Saturday, January 11, 2025

My Budget Wish List

It is the time of the year for budget wish lists. Lower taxes and better standards of living are on everyone’s mind. Reminds me of something a wise person said.

Everyone wants to go to heaven but no one wants to die.

Going with the seasonality effect, here is what I wish to see this year.

Tax farm income in excess of 10 lcs –

There is no reason for all farm income to be tax free. Also do away with all the tax incentives for farmers on purchase of all luxury vehicles.

Create a department of efficiency –

The same way as proposed in the US, a special ministry should be created to take a look at the government departments and their expenditures and suggest measures to cut flab and get efficient. 

Make PPF voluntary –

The middle class and lower middle class is leveraged with loan rates being much higher than what returns being offered on this mandatory investment.
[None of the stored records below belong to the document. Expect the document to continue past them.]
902. Y+LAT2 Utilized transport
   Glycine [extracellular] + L-Isoleucine [cytoplasm] + Sodium [extracellular] -> Glycine [cytoplasm] + L-Isoleucine [extracellular] + Sodium [cytoplasm]
   Genes: SLC7A6

903. Amino Acid-Polyamine-Organocation (APC) TCDB:2.A.3.8.15
   Glycine [cytoplasm] + Ornithine [extracellular] -> Glycine [extracellular] + Ornithine [cytoplasm]
   Genes: SLC7A9

904. Y+LAT2 Utilized transport
   Glycine [extracellular] + L-Lysine [cytoplasm] + Sodium [extracellular] -> Glycine [cytoplasm] + L-Lysine [extracellular] + Sodium [cytoplasm]
   Genes: SLC7A6

905. Amino Acid-Polyamine-Organocation (APC) TCDB:2.A.3.8.15
   Glycine [cytoplasm] + L-Histidine [extracellular] -> Glycine [extracellular] + L-Histidine [cytoplasm]
   Genes: SLC7A9

906. Y+LAT2 Utilized transport
   Glycine [extracellular] + Sodium [extracellular] + Ornithine [cytoplasm] -> Glycine [cytoplasm] + Sodium [cytoplasm] + Ornithine [extracellular]
   Genes: SLC7A6

907. D-Serine/Glycine reversible exchange
   Glycine [cytoplasm] + D-Serine [extracellular] <-> Glycine [extracellular] + D-Serine [cytoplasm]
   Genes: (SLC7A10) and (SLC3A2)

908. Y+LAT2 Utilized transport
   Glycine [extracellular] + L-Histidine [cytoplasm] + Sodium [extracellular] -> Glycine [cytoplasm] + L-Histidine [extracellular] + Sodium [cytoplasm]
   Genes: SLC7A6

909. L-Serine/Glycine reversible exchange
   Glycine [cytoplasm] + L-Serine [extracellular] <-> Glycine [extracellular] + L-Serine [cytoplasm]
   Genes: (SLC7A10) and (SLC3A2)

910. L-threonine/glycine reversible exchange
   Glycine [cytoplasm] + L-Threonine [extracellular] <-> Glycine [extracellular] + L-Threonine [cytoplasm]
   Genes: (SLC7A10) and (SLC3A2)

911. Amino Acid-Polyamine-Organocation (APC) TCDB:2.A.3.8.1
   L-Methionine [extracellular] + L-Threonine [cytoplasm] <-> L-Methionine [cytoplasm] + L-Threonine [extracellular]
   Genes: SLC7A5

912. Amino Acid-Polyamine-Organocation (APC) TCDB:2.A.3.8.1
   L-Methionine [extracellular] + L-Tryptophan [cytoplasm] <-> L-Methionine [cytoplasm] + L-Tryptophan [extracellular]
   Genes: SLC7A5

913. Amino Acid-Polyamine-Organocation (APC) TCDB:2.A.3.8.1
   L-Methionine [extracellular] + L-Phenylalanine [cytoplasm] <-> L-Methionine [cytoplasm] + L-Phenylalanine [extracellular]
   Genes: SLC7A5

914. Amino Acid-Polyamine-Organocation (APC) TCDB:2.A.3.8.1
   L-Methionine [extracellular] + L-Tyrosine [cytoplasm] <-> L-Methionine [cytoplasm] + L-Tyrosine [extracellular]
   Genes: SLC7A5

915. Amino Acid-Polyamine-Organocation (APC) TCDB:2.A.3.8.1
   L-Methionine [extracellular] + L-Proline [cytoplasm] <-> L-Methionine [cytoplasm] + L-Proline [extracellular]
   Genes: SLC7A5

916. Amino Acid-Polyamine-Organocation (APC) TCDB:2.A.3.8.1
   L-Methionine [extracellular] + L-Valine [cytoplasm] <-> L-Methionine [cytoplasm] + L-Valine [extracellular]
   Genes: SLC7A5

917. Amino Acid-Polyamine-Organocation (APC) TCDB:2.A.3.8.1
   L-Homoserine [cytoplasm] + L-Methionine [extracellular] <-> L-Homoserine [extracellular] + L-Methionine [cytoplasm]
   Genes: SLC7A5

918. L-homoserine via sodium symport
   L-Homoserine [extracellular] + Sodium [extracellular] -> L-Homoserine [cytoplasm] + Sodium [cytoplasm]
   Genes: SLC7A1 or SLC7A3 or SLC7A2

919. Amino Acid-Polyamine-Organocation (APC) TCDB:2.A.3.8.1
   L-Homoserine [cytoplasm] + L-Serine [extracellular] <-> L-Homoserine [extracellular] + L-Serine [cytoplasm]
   Genes: SLC7A5

920. Amino Acid-Polyamine-Organocation (APC) TCDB:2.A.3.8.1
   L-Homoserine [cytoplasm] + L-Tryptophan [extracellular] <-> L-Homoserine [extracellular] + L-Tryptophan [cytoplasm]
   Genes: SLC7A5

921. Amino Acid-Polyamine-Organocation (APC) TCDB:2.A.3.8.1
   L-Homoserine [cytoplasm] + L-Phenylalanine [extracellular] <-> L-Homoserine [extracellular] + L-Phenylalanine [cytoplasm]
   Genes: SLC7A5

922. Amino Acid-Polyamine-Organocation (APC) TCDB:2.A.3.8.1
   L-Homoserine [cytoplasm] + L-Tyrosine [extracellular] <-> L-Homoserine [extracellular] + L-Tyrosine [cytoplasm]
   Genes: SLC7A5

923. Amino Acid-Polyamine-Organocation (APC) TCDB:2.A.3.8.1
   L-Homoserine [cytoplasm] + L-Leucine [extracellular] <-> L-Homoserine [extracellular] + L-Leucine [cytoplasm]
   Genes: SLC7A5

924. Amino Acid-Polyamine-Organocation (APC) TCDB:2.A.3.8.1
   L-Homoserine [cytoplasm] + L-Proline [extracellular] <-> L-Homoserine [extracellular] + L-Proline [cytoplasm]
   Genes: SLC7A5

925. Amino Acid-Polyamine-Organocation (APC) TCDB:2.A.3.8.1
   L-Homoserine [cytoplasm] + L-Valine [extracellular] <-> L-Homoserine [extracellular] + L-Valine [cytoplasm]
   Genes: SLC7A5

926. Amino Acid-Polyamine-Organocation (APC) TCDB:2.A.3.8.1
   L-Homoserine [cytoplasm] + L-Threonine [extracellular] <-> L-Homoserine [extracellular] + L-Threonine [cytoplasm]
   Genes: SLC7A5

927. Amino Acid-Polyamine-Organocation (APC) TCDB:2.A.3.8.1
   L-Homoserine [extracellular] + L-Isoleucine [cytoplasm] <-> L-Homoserine [cytoplasm] + L-Isoleucine [extracellular]
   Genes: SLC7A5

928. Y+LAT2 Utilized transport
   L-Homoserine [cytoplasm] + Sodium [extracellular] + L-Serine [extracellular] -> L-Homoserine [extracellular] + Sodium [cytoplasm] + L-Serine [cytoplasm]
   Genes: SLC7A6

929. Y+LAT2 Utilized transport
   L-Homoserine [extracellular] + Sodium [extracellular] + L-Serine [cytoplasm] -> L-Homoserine [cytoplasm] + Sodium [cytoplasm] + L-Serine [extracellular]
   Genes: SLC7A6

930. Y+LAT2 Utilized transport
   L-Homoserine [cytoplasm] + L-Methionine [extracellular] + Sodium [extracellular] -> L-Homoserine [extracellular] + L-Methionine [cytoplasm] + Sodium [cytoplasm]
   Genes: SLC7A6

931. Y+LAT2 Utilized transport
   L-Homoserine [extracellular] + L-Methionine [cytoplasm] + Sodium [extracellular] -> L-Homoserine [cytoplasm] + L-Methionine [extracellular] + Sodium [cytoplasm]
   Genes: SLC7A6

932. Y+LAT2 Utilized transport
   L-Homoserine [cytoplasm] + Sodium [extracellular] + L-Tryptophan [extracellular] -> L-Homoserine [extracellular] + Sodium [cytoplasm] + L-Tryptophan [cytoplasm]
   Genes: SLC7A6

933. Y+LAT2 Utilized transport
   L-Homoserine [extracellular] + Sodium [extracellular] + L-Tryptophan [cytoplasm] -> L-Homoserine [cytoplasm] + Sodium [cytoplasm] + L-Tryptophan [extracellular]
   Genes: SLC7A6

934. Y+LAT2 Utilized transport
   L-Homoserine [cytoplasm] + Sodium [extracellular] + L-Phenylalanine [extracellular] -> L-Homoserine [extracellular] + Sodium [cytoplasm] + L-Phenylalanine [cytoplasm]
   Genes: SLC7A6

935. Y+LAT2 Utilized transport
   L-Homoserine [extracellular] + Sodium [extracellular] + L-Phenylalanine [cytoplasm] -> L-Homoserine [cytoplasm] + Sodium [cytoplasm] + L-Phenylalanine [extracellular]
   Genes: SLC7A6

936. Y+LAT2 Utilized transport
   L-Homoserine [cytoplasm] + Sodium [extracellular] + L-Tyrosine [extracellular] -> L-Homoserine [extracellular] + Sodium [cytoplasm] + L-Tyrosine [cytoplasm]
   Genes: SLC7A6

937. Y+LAT2 Utilized transport
   L-Homoserine [extracellular] + Sodium [extracellular] + L-Tyrosine [cytoplasm] -> L-Homoserine [cytoplasm] + Sodium [cytoplasm] + L-Tyrosine [extracellular]
   Genes: SLC7A6
One subsystem of TRUNC_050 (petemeng/metagenomics-best-practices), a genome-scale metabolic model of an organism or community that the file does not name: 3 reactions and 4 genes.

- 2-Oxoglutarate + N-Acetylornithine <=> L-Glutamate + 2-Acetamido-5-oxopentanoate in the cytosol. N2-Acetyl-L-ornithine:2-oxoglutarate aminotransferase (EC 2.6.1.11), encoded by TRUNC_050__k141_26498_12 or TRUNC_050__k141_50134_84. KEGG R02283; MetaNetX MNXR95388.
- Acetyl-CoA + L-Glutamate => H+ + CoA + N-Acetyl-L-glutamate in the cytosol. Acetyl-CoA:L-glutamate N-acetyltransferase (EC 2.3.1.1), encoded by TRUNC_050__k141_49171_13. KEGG R00259; MetaNetX MNXR95259.
- Phosphate + NADP + 2-Acetamido-5-oxopentanoate <=> H+ + NADPH + n-acetylglutamyl-phosphate in the cytosol. N-acetyl-L-glutamate-5-semialdehyde:NADP+ 5-oxidoreductase (phosphrylating) (EC 1.2.1.38), encoded by TRUNC_050__k141_50134_40. KEGG R03443; MetaNetX MNXR95530.

Genes: TRUNC_050__k141_49171_13, TRUNC_050__k141_26498_12, TRUNC_050__k141_50134_84, TRUNC_050__k141_50134_40

Subsystem: L-ornithine biosynthesis I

For retirement savings the NPS exists. Trust the citizens to plan for retirement with a combination of SIP, insurance and NPS. Will also improve ease of doing business by eliminating the PPF related compliances.

Make STT and brokerage paid deductible from capital gains –

STT was introduced when capital gains were abolished. Now we have both co existing. This will provide some relief of the increase in capital gains taxes undertaken last year.

Make GST paid by individuals as advance tax –

Up to 25% of the GST paid by individuals in the highest GST bracket should be allowed as advance tax. Will reduce the demand for items to be brought down from highest tax bracket, widen the tax base and improve compliance. PAN of the individuals can be provided at the time of consumption to get this benefit.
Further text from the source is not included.